We investigated interactions between 11 'query' mutants in conserved signal transduction pathways and hundreds of 'target' genes compromised by RNA interference (RNAi). Mutant-RNAi combinations that grew more slowly than controls were identified, and genetic interactions inferred through an unbiased global analysis of the interaction matrix. A network of 1,246 interactions was uncovered, establishing the largest metazoan genetic-interaction network to date. We refer to this approach as systematic genetic interaction analysis (SGI). To investigate how genetic interactions connect genes on a global scale, we superimposed the SGI network on existing networks of physical, genetic, phenotypic and coexpression interactions. We identified 56 putative functional modules within the superimposed network, one of which regulates fat accumulation and is coordinated by interactions with bar-1(ga80), which encodes a homolog of β-catenin. We also discovered that SGI interactions link distinct subnetworks on a global scale.

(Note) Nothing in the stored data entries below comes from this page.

A KEGG organism pathway
Organism: Escherichia coli O9 HS (commensal) (Prokaryotes > Bacteria > Enterobacteria > Escherichia)

## Reactions
* Cyclohexane-1-carboxylate => trans-4-Hydroxycyclohexanecarboxylate. Cyclohexane-1-carboxylate + 2 Reduced ferredoxin + Oxygen + 2 H+ <=> trans-4-Hydroxycyclohexanecarboxylate + 2 Oxidized ferredoxin + H2O (R13327, EC 1.14.15.40). Catalysed by 3-phenylpropionate/trans-cinnamate dioxygenase ferredoxin reductase component: hcaD (EcHS_A2694); ferredoxin, 2Fe-2S: fdx (EcHS_A2676).
* 2-Hydroxy-2,4-pentadienoate => 4-Hydroxy-2-oxopentanoate. 2-Hydroxy-2,4-pentadienoate + H2O <=> 4-Hydroxy-2-oxopentanoate (R02601, EC 4.2.1.80). Catalysed by 2-keto-4-pentenoate hydratase: mhpD (EcHS_A0414).
* 4-Hydroxy-2-oxopentanoate => Acetaldehyde + Pyruvate. Acetaldehyde + Pyruvate <=> 4-Hydroxy-2-oxopentanoate (R00750, EC 4.1.3.39). Catalysed by 4-hydroxy 2-oxovalerate aldolase: mhpE (EcHS_A0416).
* Acetaldehyde <=> Acetyl-CoA. Acetaldehyde + CoA + NAD+ <=> Acetyl-CoA + NADH + H+ (R00228, EC 1.2.1.10). Catalysed by acetaldehyde dehydrogenase: mhpF (EcHS_A0415).
* 2-Hydroxymuconate <=> gamma-Oxalocrotonate (R03966, EC 5.3.2.6). Catalysed by 4-oxalocrotonate tautomerase: EcHS_A1545.
* 3-Oxoadipyl-CoA => Succinyl-CoA + Acetyl-CoA. Succinyl-CoA + Acetyl-CoA <=> CoA + 3-Oxoadipyl-CoA (R00829, EC 2.3.1.16). Catalysed by acetyl-CoA acyltransferase: fadI (EcHS_A2493), fadA (EcHS_A4068).
* 3-Hydroxypimeloyl-CoA => 3-Oxopimeloyl-CoA. 3-Hydroxypimeloyl-CoA + NAD+ <=> 3-Oxopimeloyl-CoA + NADH + H+ (R05305, EC 1.1.1.35). Catalysed by 3-hydroxyacyl-CoA dehydrogenase / enoyl-CoA hydratase / 3-hydroxybutyryl-CoA epimerase: fadJ (EcHS_A2492); 3-hydroxyacyl-CoA dehydrogenase / enoyl-CoA hydratase / 3-hydroxybutyryl-CoA epimerase / enoyl-CoA isomerase: fadB (EcHS_A4069).
* 3-Oxopimeloyl-CoA => Glutaryl-CoA. 3-Oxopimeloyl-CoA + CoA <=> Glutaryl-CoA + Acetyl-CoA (R05586, EC 2.3.1.16). Catalysed by acetyl-CoA acyltransferase: fadI, fadA.
* Crotonoyl-CoA => (S)-3-Hydroxybutanoyl-CoA. (S)-3-Hydroxybutanoyl-CoA <=> Crotonoyl-CoA + H2O (R03026, EC 4.2.1.17). Catalysed by enoyl-CoA hydratase: EcHS_A1480; 3-hydroxyacyl-CoA dehydrogenase / enoyl-CoA hydratase / 3-hydroxybutyryl-CoA epimerase: fadJ; 3-hydroxyacyl-CoA dehydrogenase / enoyl-CoA hydratase / 3-hydroxybutyryl-CoA epimerase / enoyl-CoA isomerase: fadB.
* (S)-3-Hydroxybutanoyl-CoA => Acetoacetyl-CoA. (S)-3-Hydroxybutanoyl-CoA + NADP+ <=> Acetoacetyl-CoA + NADPH + H+ (R01976, EC 1.1.1.157). Catalysed by 3-hydroxybutyryl-CoA dehydrogenase: paaC (EcHS_A1482).
* Acetoacetyl-CoA => Acetyl-CoA. 2 Acetyl-CoA <=> CoA + Acetoacetyl-CoA (R00238, EC 2.3.1.16, 2.3.1.9). Catalysed by acetyl-CoA C-acetyltransferase: atoB (EcHS_A2365), EcHS_A2991; acetyl-CoA acyltransferase: fadI, fadA.

Name of this pathway: Benzoate degradation - Escherichia coli O9 HS (commensal)
KEGG pathway ecx00362
Class: Metabolism > Xenobiotics biodegradation and metabolism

Finally, we showed that the properties of genetic networks are conserved between C. elegans and Saccharomyces cerevisiae, but that the connectivity of interactions within the current networks is not.

Conclusions

Synthetic genetic interactions may reveal redundancy among functional modules on a global scale, which is a previously unappreciated level of organization within metazoan systems. Although the buffering between functional modules may differ between species, studying these differences may provide insight into the evolution of divergent form and function.